Can accuracy be increased in algo trading from 40%?

stoch

Active Member
#21
An algorithm is a set of instructions which a computer is programmed to follow in order to carry out a particular task. In the case of trading, these defined instructions pertain to placing trades with a speed and precision which a human trader would not be able to achieve. The instructions set the timing, quantity, price limits or any other relevant criteria that would ensure the most profitable trade.


It is important to keep in mind that algotrading is a market strategy and not meant for long-term investors.
Yeah and it relies on price data a lot while investment strategies process fundamental data which help you to foresee possible shifts in supply and demand and hence predict price movements.
 
#22
Hello All,

I recently started algo trading using python with Zerodha.
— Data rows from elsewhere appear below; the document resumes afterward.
One subsystem of Oscillatoria_nigro-viridis_PCC_7112_net_KBase_model (jackmeersman/ComputationalBiologyResearch), a genome-scale metabolic model of an organism or community that the file does not name: 5 reactions and 2 genes.
The model file names no subsystems; reactions are grouped by the subsystem or pathway that their identifiers have in BiGG, VMH, KEGG or MetaCyc.

1. sinapoyl aldehyde:NAD oxidoreductase, EC 1.2.1.68
   H2O + NAD + Sinapaldehyde ⇌ NADH + 2 H+ + Sinapate  (cytosol_0)
   Genes: kb|g.26006.CDS.5990

2. sinapoyl aldehyde:NADP oxidoreductase, EC 1.2.1.68
   H2O + NADP + Sinapaldehyde ⇌ NADPH + 2 H+ + Sinapate  (cytosol_0)
   Genes: kb|g.26006.CDS.5990

3. UDPglucose:sinapate D-glucosyltransferase, EC 2.4.1.120, 2.4.1.126
   UDP-glucose + H+ + Sinapate ⇌ UDP + 1-O-Sinapoyl-beta-D-glucose  (cytosol_0)
   Genes: kb|g.26006.CDS.5856

4. Coniferyl aldehyde:NAD oxidoreductase, EC 1.2.1.68
   H2O + NAD + Ferulaldehyde ⇌ NADH + 2 H+ + Ferulate  (cytosol_0)
   Genes: kb|g.26006.CDS.5990

5. Coniferyl aldehyde:NADP oxidoreductase, EC 1.2.1.68
   H2O + NADP + Ferulaldehyde ⇌ NADPH + 2 H+ + Ferulate  (cytosol_0)
   Genes: kb|g.26006.CDS.5990

Genes: kb|g.26006.CDS.5990, kb|g.26006.CDS.5856

Subsystem: Phenylpropanoid biosynthesis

I tested multiple strategies and whenever I backtest any of these strategies I noticed that in a month the accuracy never goes above 42% to 44%. Are you able to achieve a better accuracy rate?

My algo setup is simple:

Go long when 10 EMA crossed above 20EMA and recent close should be greater that PSAR.
Exit condition is if 10EMA cross below 20EMA or PSAR is above the last close.
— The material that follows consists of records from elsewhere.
One subsystem of AGORA 1.03 Alistipes finegoldii DSM 17242, a genome-scale metabolic model of Alistipes finegoldii DSM 17242: 67 reactions and 29 genes.

1. 2,3-Cyclic UMP 3-nucleotidohydrolase
   2,3-cyclic UMP(1-) + H2O -> 3-UMP(2-) + H+  (cytosol)
   Genes: g.27343.CDS.1372

2. 2,3-Cyclic CMP 3-nucleotidohydrolase
   2,3-Cyclic CMP + H2O -> 3-cmp + H+  (cytosol)
   Genes: g.27343.CDS.1372

3. 2,3-Cyclic AMP 3-nucleotidohydrolase
   2,3-Cyclic AMP + H2O -> 3-AMP(2-) + H+  (cytosol)
   Genes: g.27343.CDS.1372

4. 2,3-Cyclic GMP 3-nucleotidohydrolase
   2,3-Cyclic GMP + H2O -> 3-GMP + H+  (cytosol)
   Genes: g.27343.CDS.1372

5. deoxycytidine kinase
   ATP + Deoxycytidine <-> ADP + dCMP + H+  (cytosol)

6. Cytidylate Kinase (dCMP), EC 2.7.4.13, 2.7.4.14, 2.7.4.25
   ATP + dCMP <-> ADP + dCDP  (cytosol)
   Genes: g.27343.CDS.132 or g.27343.CDS.1278

7. adenylate kinase (dCTP)
   AMP + dCTP <-> ADP + dCDP  (cytosol)
   Genes: 679935.3.peg.1052

8. Nucleoside-Diphosphate Kinase (ATP:dCDP), EC 2.7.4.6
   ATP + dCDP <-> ADP + dCTP  (cytosol)

9. Adenylate Kinase, EC 2.7.4.3
   AMP + ATP <-> 2 ADP  (cytosol)
   Genes: 679935.3.peg.1052

10. adenylate kinase (Inorganic triphosphate), EC 2.7.4.3
   AMP + triphosphate(5-) <-> ADP + Diphosphate  (cytosol)
   Genes: g.27343.CDS.1027

11. Adentylate Kinase (GTP), EC 2.7.4.10, 2.7.4.4
   AMP + GTP <-> ADP + GDP  (cytosol)
   Genes: 679935.3.peg.1052

12. ADPribose Diphosphatase, EC 3.6.1.13
   ADPribose + H2O -> AMP + 2 H+ + alpha-D-Ribose 5-phosphate  (cytosol)
   Genes: g.27343.CDS.295

13. Adenylosuccinate Synthase, EC 6.3.4.4
   L-aspartate(1-) + GTP + IMP -> N6-(1,2-Dicarboxyethyl)-AMP + GDP + 2 H+ + phosphate  (cytosol)
   Genes: 679935.3.peg.2819

14. 3, 5-Bisphosphate Nucleotidase, EC 3.1.3.7, 3.1.3.97
   H2O + adenosine 3,5-bismonophosphate(4-) -> AMP + phosphate  (cytosol)
   Genes: g.27343.CDS.672

15. ATPcytidine 5-Phosphotransferase, EC 2.7.1.213, 2.7.1.48
   ATP + Cytidine -> ADP + CMP + H+  (cytosol)
   Genes: g.27343.CDS.3012 or g.27343.CDS.1825

16. cytidine kinase (GTP), EC 2.7.1.213, 2.7.1.48
   Cytidine + GTP -> CMP + GDP + H+  (cytosol)
   Genes: g.27343.CDS.3012 or g.27343.CDS.1825

17. Cytidylate Kinase (CMP), EC 2.7.4.14, 2.7.4.25
   ATP + CMP <-> ADP + CDP  (cytosol)
   Genes: g.27343.CDS.132 or g.27343.CDS.1278

18. adenylate kinase (CTP)
   AMP + CTP <-> ADP + CDP  (cytosol)
   Genes: 679935.3.peg.1052

19. Nucleoside-Diphosphate Kinase (ATP:CDP), EC 2.7.4.6
   ATP + CDP <-> ADP + CTP  (cytosol)

20. ribonucleoside-triphosphate reductase (CTP), EC 1.17.4.2
   CTP + Reduced thioredoxin -> dCTP + H2O + Oxidized thioredoxin  (cytosol)
   Genes: g.27343.CDS.2456

21. Deoxyuridine Kinase (ATP:Deoxyuridine), EC 2.7.1.145, 2.7.1.21
   ATP + Deoxyuridine -> ADP + dUMP + H+  (cytosol)
   Genes: g.27343.CDS.1155

22. Thymidylate Synthase, EC 2.1.1.45
   dUMP + 5,10-Methylenetetrahydrofolate -> 7,8-Dihydrofolate + dTMP  (cytosol)
   Genes: g.27343.CDS.2159

23. DTMP Kinase, EC 2.7.4.12, 2.7.4.13, 2.7.4.9
   ATP + dTMP -> ADP + dTDP  (cytosol)
   Genes: g.27343.CDS.2821

24. adenylate kinase (dTTP)
   AMP + dTTP <-> ADP + dTDP  (cytosol)
   Genes: 679935.3.peg.1052

25. Nucleoside-Diphosphate Kinase (ATP:dTDP), EC 2.7.4.6
   ATP + dTDP <-> ADP + dTTP  (cytosol)

26. Nucleoside triphosphate pyrophosphorylase (dttp), EC 3.6.1.19, 3.6.1.9
   dTTP + H2O -> dTMP + H+ + Diphosphate  (cytosol)

27. ATP:dUMP Phosphotransferase
   ATP + dUMP <-> ADP + dUDP  (cytosol)
   Genes: g.27343.CDS.1828 or g.27343.CDS.3073

28. adenylate kinase (dUTP)
   AMP + dUTP <-> ADP + dUDP  (cytosol)
   Genes: 679935.3.peg.1052

29. Nucleoside-Diphosphate Kinase (ATP:dUDP), EC 2.7.4.6
   ATP + dUDP <-> ADP + dUTP  (cytosol)

30. Deoxyuridine Phosphorylase, EC 2.4.2.1, 2.4.2.2, 2.4.2.3
   Deoxyuridine + phosphate <-> 2-Deoxy-D-ribose 1-phosphate + uracil  (cytosol)
   Genes: g.27343.CDS.3148 or g.27343.CDS.2373

31. IMP Dehydrogenase, EC 1.1.1.205
   H2O + IMP + NAD+ -> H+ + NADH + Xanthosine 5-phosphate  (cytosol)
   Genes: 679935.3.peg.2599

32. GMP Synthase, EC 6.3.5.2
   ATP + L-glutamine + H2O + Xanthosine 5-phosphate -> AMP + L-glutamate(1-) + GMP + 2 H+ + Diphosphate  (cytosol)
   Genes: 679935.3.peg.2601

33. Guanylate Kinase (GMP:ATP), EC 2.7.4.8
   ATP + GMP <-> ADP + GDP  (cytosol)
   Genes: g.27343.CDS.3073 or g.27343.CDS.3073

34. guanylate kinase (GMPdATP), EC 2.7.4.8
   dATP + GMP <-> dADP + GDP  (cytosol)
   Genes: g.27343.CDS.3073

35. adenylate kinase (dATP)
   AMP + dATP <-> ADP + dADP  (cytosol)
   Genes: 679935.3.peg.1052

36. Nucleoside-Diphosphate Kinase (ATP:dADP), EC 2.7.4.6
   ATP + dADP <-> ADP + dATP  (cytosol)

37. ATP:AMP Phosphotransferase Ec:2.7.4.11
   ATP + dAMP(2-) <-> ADP + dADP  (cytosol)
   Genes: g.27343.CDS.1027

38. 5-Nucleotidase (GMP), EC 3.1.3.5
   GMP + H2O -> Guanosine + phosphate  (cytosol)
   Genes: g.27343.CDS.1508

39. Guanosine ribohydrolase, EC 3.2.2.1, 3.2.2.8
   Guanosine + H2O -> Guanine + D-ribose  (cytosol)
   Genes: g.27343.CDS.3125

40. Guanosine Aminohydrolase, EC 3.5.4.15
   Guanosine + H2O + H+ <-> Ammonium + xanthosine  (cytosol)
   Genes: g.27343.CDS.2455

41. Purine-Nucleoside Phosphorylase (Xanthosine), EC 2.4.2.-, 2.4.2.1
   phosphate + xanthosine <-> alpha-D-Ribose 1-phosphate + Xanthine  (cytosol)
   Genes: g.27343.CDS.3148 or g.27343.CDS.2373

42. Purine-Nucleoside Phosphorylase (Adenosine), EC 2.4.2.1
   Adenosine + phosphate <-> Adenine + alpha-D-Ribose 1-phosphate  (cytosol)
   Genes: g.27343.CDS.2373 or g.27343.CDS.3148

43. Xanthosine hydrolase, EC 3.2.2.1
   H2O + xanthosine -> D-ribose + Xanthine  (cytosol)
   Genes: g.27343.CDS.3125

44. 5-Nucleotidase (XMP), EC 3.1.3.5
   H2O + Xanthosine 5-phosphate -> phosphate + xanthosine  (cytosol)
   Genes: g.27343.CDS.1508

45. Inosine hydrolase, EC 3.2.2.1, 3.2.2.2, 3.2.2.8
   H2O + Inosine -> Hypoxanthine + D-ribose  (cytosol)
   Genes: g.27343.CDS.3125

46. Nucleoside-Diphosphate Kinase (ATP:GDP), EC 2.7.4.6
   ATP + GDP <-> ADP + GTP  (cytosol)

47. Nucleoside-Diphosphate Kinase (ATP:UDP), EC 2.7.4.6
   ATP + UDP <-> ADP + UTP  (cytosol)

48. CTP Synthase (NH3), EC 6.3.4.2
   ATP + Ammonium + UTP -> ADP + CTP + 2 H+ + phosphate  (cytosol)
   Genes: g.27343.CDS.881 or g.27343.CDS.1417

49. UTPcytidine 5-phosphotransferase
   Cytidine + UTP -> CMP + H+ + UDP  (cytosol)
   Genes: g.27343.CDS.3012 or g.27343.CDS.1825

50. ribonucleoside-triphosphate reductase (UTP), EC 1.17.4.2
   Reduced thioredoxin + UTP -> dUTP + H2O + Oxidized thioredoxin  (cytosol)
   Genes: g.27343.CDS.2456

51. Uridine triphosphate:AMP phosphotransferase
   AMP + UTP <-> ADP + UDP  (cytosol)
   Genes: 679935.3.peg.1052

52. 5-Nucleotidase (AMP), EC 3.1.3.5
   AMP + H2O -> Adenosine + phosphate  (cytosol)
   Genes: g.27343.CDS.1508

53. Adenosine Kinase, EC 2.7.1.20, 2.7.1.74
   Adenosine + ATP -> ADP + AMP + H+  (cytosol)
   Genes: g.27343.CDS.2342

54. guanosine-3,5-bis(diphosphate) 3-diphosphatase, EC 3.1.7.2
   H2O + Guanosine 3,5-bis(diphosphate) -> GDP + Diphosphate  (cytosol)
   Genes: g.27343.CDS.238

55. ribonucleoside-triphosphate reductase (ATP), EC 1.17.4.2
   ATP + Reduced thioredoxin -> dATP + H2O + Oxidized thioredoxin  (cytosol)
   Genes: g.27343.CDS.2456

56. ribonucleoside-triphosphate reductase (GTP), EC 1.17.4.2
   GTP + Reduced thioredoxin -> dGTP + H2O + Oxidized thioredoxin  (cytosol)
   Genes: g.27343.CDS.2456

57. adenylate kinase (dGTP)
   AMP + dGTP <-> ADP + dGDP  (cytosol)
   Genes: 679935.3.peg.1052

58. Deoxyguanylate Kinase (dGMP:ATP), EC 2.7.4.12, 2.7.4.13, 2.7.4.8
   ATP + dGMP <-> ADP + dGDP  (cytosol)
   Genes: g.27343.CDS.3073 or g.27343.CDS.3073

59. Nucleoside-Diphosphate Kinase (ATP:dGDP), EC 2.7.4.6
   ATP + dGDP <-> ADP + dGTP  (cytosol)

60. Thymidine Kinase (ATP:Thymidine), EC 2.7.1.145, 2.7.1.21
   ATP + Thymidine -> ADP + dTMP + H+  (cytosol)
   Genes: g.27343.CDS.1155

61. UMP Kinase, EC 2.7.4.14, 2.7.4.22, 2.7.4.4
   ATP + UMP <-> ADP + UDP  (cytosol)
   Genes: 679935.3.peg.1168

62. ITPcytidine 5-phosphotransferase
   Cytidine + ITP(3-) -> CMP + H+ + IDP(3-)  (cytosol)
   Genes: g.27343.CDS.1278 or g.27343.CDS.132

63. Nucleoside-Diphosphate Kinase (ATP:IDP), EC 2.7.4.6
   ATP + IDP(3-) <-> ADP + ITP(3-)  (cytosol)

64. Deoxyadenosine Kinase, EC 2.7.1.145, 2.7.1.74, 2.7.1.76
   ATP + 2-deoxyadenosine -> ADP + dAMP(2-) + H+  (cytosol)
   Genes: g.27343.CDS.635 and g.27343.CDS.635

65. 5-Nucleotidase (dAMP), EC 3.1.3.5, 3.1.3.89
   dAMP(2-) + H2O -> 2-deoxyadenosine + phosphate  (cytosol)
   Genes: g.27343.CDS.1508

66. 5-Nucleotidase (dGMP), EC 3.1.3.5, 3.1.3.89
   dGMP + H2O -> Deoxyguanosine + phosphate  (cytosol)
   Genes: g.27343.CDS.1508

67. ATP:Deoxyguanosine 5-Phosphotransferase
   ATP + Deoxyguanosine -> ADP + dGMP + H+  (cytosol)
   Genes: (g.27343.CDS.635 and g.27343.CDS.635) or g.27343.CDS.635

Genes: g.27343.CDS.1372, 679935.3.peg.1052, g.27343.CDS.1027, g.27343.CDS.2342, g.27343.CDS.295, 679935.3.peg.2819, g.27343.CDS.672, g.27343.CDS.881, g.27343.CDS.1417, g.27343.CDS.3012, g.27343.CDS.1825, g.27343.CDS.1278, g.27343.CDS.132, g.27343.CDS.635, g.27343.CDS.3073, g.27343.CDS.2821, g.27343.CDS.1155, g.27343.CDS.3148, g.27343.CDS.2373, 679935.3.peg.2601, g.27343.CDS.3125, 679935.3.peg.2599, g.27343.CDS.1508, g.27343.CDS.238, g.27343.CDS.2456, g.27343.CDS.2159, 679935.3.peg.1168, g.27343.CDS.1828, g.27343.CDS.2455

Subsystem: Nucleotide interconversion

The same is reversed for short. Do you have any suggestions on how the accuracy can be improved?

Thanks in advance.
Simply reverse the strategy and your accuracy will also reverse. Means from 40% to direct 60% - if its 30% then on reversing the strategy it will be 70%

I often see people complaining about worst accuracy in tips from so and so strategies or companies. I think that, if accuracy is that much poor of that company, then why don't you just do the opposite. if they say buy then you sell and if they say sell then you buy.......in following strategies or tips you are making loss, then why don't you do the opposite.......?
 
#23
The accuracy of algorithmic trading engines is fantastic. When well implemented, a marginal error as low as zero is attainable. However, the lack of enough training data is a big blow to the implementation of such algorithms.